What needs to be done:
From the records below, copy out exactly the lines from the one containing "Column: 41598_2024_74978_MOESM1_ESM.xlsx-Sheet1-Gene_Names" to the one containing "Paper: PMC11473731", both included. Add nothing else.
☆ ☆ ☆ ☆
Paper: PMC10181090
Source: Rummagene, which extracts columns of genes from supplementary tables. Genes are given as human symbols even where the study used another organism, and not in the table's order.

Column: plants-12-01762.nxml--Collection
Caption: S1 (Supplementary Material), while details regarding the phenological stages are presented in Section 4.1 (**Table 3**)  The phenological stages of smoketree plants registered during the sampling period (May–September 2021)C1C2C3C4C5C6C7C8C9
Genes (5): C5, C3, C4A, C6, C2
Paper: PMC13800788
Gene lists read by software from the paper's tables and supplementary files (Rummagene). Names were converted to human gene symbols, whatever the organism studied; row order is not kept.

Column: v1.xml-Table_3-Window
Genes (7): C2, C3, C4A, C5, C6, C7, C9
☆ ☆ ☆ ☆
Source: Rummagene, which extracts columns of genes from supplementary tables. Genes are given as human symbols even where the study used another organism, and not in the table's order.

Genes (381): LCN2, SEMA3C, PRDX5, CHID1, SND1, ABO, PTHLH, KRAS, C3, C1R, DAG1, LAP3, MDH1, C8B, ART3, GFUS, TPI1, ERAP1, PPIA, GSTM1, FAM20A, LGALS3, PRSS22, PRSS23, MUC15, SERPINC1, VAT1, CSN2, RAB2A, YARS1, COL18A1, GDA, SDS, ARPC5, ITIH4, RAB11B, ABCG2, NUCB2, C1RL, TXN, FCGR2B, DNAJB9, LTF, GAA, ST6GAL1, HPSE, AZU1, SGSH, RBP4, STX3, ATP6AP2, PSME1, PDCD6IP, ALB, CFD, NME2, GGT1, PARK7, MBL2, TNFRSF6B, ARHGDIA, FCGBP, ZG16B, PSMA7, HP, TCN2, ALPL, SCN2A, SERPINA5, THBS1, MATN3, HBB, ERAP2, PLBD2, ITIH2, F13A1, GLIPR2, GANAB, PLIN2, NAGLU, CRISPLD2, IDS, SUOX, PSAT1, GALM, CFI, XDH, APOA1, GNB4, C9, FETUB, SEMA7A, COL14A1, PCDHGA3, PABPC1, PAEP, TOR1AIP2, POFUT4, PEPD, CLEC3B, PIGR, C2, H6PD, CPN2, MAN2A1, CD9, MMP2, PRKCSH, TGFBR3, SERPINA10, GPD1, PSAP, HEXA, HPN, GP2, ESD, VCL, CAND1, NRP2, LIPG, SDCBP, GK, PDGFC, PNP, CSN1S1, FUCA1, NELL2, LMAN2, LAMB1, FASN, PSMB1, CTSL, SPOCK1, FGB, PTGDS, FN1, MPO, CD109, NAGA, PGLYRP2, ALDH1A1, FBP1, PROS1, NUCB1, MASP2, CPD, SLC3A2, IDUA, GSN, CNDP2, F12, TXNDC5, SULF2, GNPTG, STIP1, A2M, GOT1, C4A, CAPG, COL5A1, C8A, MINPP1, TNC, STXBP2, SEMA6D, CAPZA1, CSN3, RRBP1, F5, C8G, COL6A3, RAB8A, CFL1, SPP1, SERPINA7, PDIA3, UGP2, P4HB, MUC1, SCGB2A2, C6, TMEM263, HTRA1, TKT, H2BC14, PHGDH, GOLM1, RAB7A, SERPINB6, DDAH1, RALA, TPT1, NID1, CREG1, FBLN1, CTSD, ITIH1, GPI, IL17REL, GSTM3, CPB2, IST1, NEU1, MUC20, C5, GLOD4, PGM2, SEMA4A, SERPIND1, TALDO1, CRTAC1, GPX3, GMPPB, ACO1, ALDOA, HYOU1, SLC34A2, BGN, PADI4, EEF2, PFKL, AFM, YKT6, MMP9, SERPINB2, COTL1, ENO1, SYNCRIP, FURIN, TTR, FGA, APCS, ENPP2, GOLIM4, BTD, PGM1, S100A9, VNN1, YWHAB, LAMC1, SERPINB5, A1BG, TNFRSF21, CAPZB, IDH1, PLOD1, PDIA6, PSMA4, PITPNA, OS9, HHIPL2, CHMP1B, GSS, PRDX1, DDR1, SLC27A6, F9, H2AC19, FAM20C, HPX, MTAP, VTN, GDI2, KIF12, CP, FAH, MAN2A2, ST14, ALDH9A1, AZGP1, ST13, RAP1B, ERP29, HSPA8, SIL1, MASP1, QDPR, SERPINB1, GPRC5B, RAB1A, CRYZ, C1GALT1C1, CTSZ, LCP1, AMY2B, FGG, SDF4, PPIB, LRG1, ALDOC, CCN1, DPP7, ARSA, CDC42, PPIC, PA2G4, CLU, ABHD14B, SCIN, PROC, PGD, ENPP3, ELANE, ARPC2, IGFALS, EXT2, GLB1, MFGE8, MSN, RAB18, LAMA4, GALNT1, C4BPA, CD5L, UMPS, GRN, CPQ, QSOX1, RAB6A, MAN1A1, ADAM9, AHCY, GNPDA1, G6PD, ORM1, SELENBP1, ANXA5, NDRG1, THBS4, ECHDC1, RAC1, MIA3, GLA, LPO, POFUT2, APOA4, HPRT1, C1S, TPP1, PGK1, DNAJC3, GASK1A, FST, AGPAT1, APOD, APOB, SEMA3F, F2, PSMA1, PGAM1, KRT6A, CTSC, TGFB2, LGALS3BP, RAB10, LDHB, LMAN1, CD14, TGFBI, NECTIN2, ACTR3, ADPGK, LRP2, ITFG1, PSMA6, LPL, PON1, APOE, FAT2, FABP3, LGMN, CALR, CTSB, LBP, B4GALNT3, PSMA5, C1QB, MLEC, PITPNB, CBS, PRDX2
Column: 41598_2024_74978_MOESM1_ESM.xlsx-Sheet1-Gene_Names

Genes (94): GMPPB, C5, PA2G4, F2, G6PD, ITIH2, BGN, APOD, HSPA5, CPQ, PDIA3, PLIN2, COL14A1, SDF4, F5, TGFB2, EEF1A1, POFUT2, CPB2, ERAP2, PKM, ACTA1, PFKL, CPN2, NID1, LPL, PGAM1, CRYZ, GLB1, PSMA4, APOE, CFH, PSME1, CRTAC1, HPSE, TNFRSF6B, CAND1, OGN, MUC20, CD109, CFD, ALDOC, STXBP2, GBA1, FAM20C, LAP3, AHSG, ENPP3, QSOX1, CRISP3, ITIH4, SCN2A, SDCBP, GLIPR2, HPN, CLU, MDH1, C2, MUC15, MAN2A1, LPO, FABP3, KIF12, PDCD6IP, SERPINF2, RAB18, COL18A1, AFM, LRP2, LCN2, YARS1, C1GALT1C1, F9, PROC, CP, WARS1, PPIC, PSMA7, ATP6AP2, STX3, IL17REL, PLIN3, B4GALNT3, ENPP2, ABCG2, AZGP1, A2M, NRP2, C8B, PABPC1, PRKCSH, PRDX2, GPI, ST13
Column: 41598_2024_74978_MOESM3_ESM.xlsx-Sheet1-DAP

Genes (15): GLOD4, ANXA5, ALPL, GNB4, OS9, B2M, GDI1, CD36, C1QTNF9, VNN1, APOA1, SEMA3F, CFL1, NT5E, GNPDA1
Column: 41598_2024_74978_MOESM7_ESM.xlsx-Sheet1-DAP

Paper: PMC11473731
☆ ☆ ☆ ☆
Response:
Column: 41598_2024_74978_MOESM1_ESM.xlsx-Sheet1-Gene_Names

Genes (94): GMPPB, C5, PA2G4, F2, G6PD, ITIH2, BGN, APOD, HSPA5, CPQ, PDIA3, PLIN2, COL14A1, SDF4, F5, TGFB2, EEF1A1, POFUT2, CPB2, ERAP2, PKM, ACTA1, PFKL, CPN2, NID1, LPL, PGAM1, CRYZ, GLB1, PSMA4, APOE, CFH, PSME1, CRTAC1, HPSE, TNFRSF6B, CAND1, OGN, MUC20, CD109, CFD, ALDOC, STXBP2, GBA1, FAM20C, LAP3, AHSG, ENPP3, QSOX1, CRISP3, ITIH4, SCN2A, SDCBP, GLIPR2, HPN, CLU, MDH1, C2, MUC15, MAN2A1, LPO, FABP3, KIF12, PDCD6IP, SERPINF2, RAB18, COL18A1, AFM, LRP2, LCN2, YARS1, C1GALT1C1, F9, PROC, CP, WARS1, PPIC, PSMA7, ATP6AP2, STX3, IL17REL, PLIN3, B4GALNT3, ENPP2, ABCG2, AZGP1, A2M, NRP2, C8B, PABPC1, PRKCSH, PRDX2, GPI, ST13
Column: 41598_2024_74978_MOESM3_ESM.xlsx-Sheet1-DAP

Genes (15): GLOD4, ANXA5, ALPL, GNB4, OS9, B2M, GDI1, CD36, C1QTNF9, VNN1, APOA1, SEMA3F, CFL1, NT5E, GNPDA1
Column: 41598_2024_74978_MOESM7_ESM.xlsx-Sheet1-DAP

Paper: PMC11473731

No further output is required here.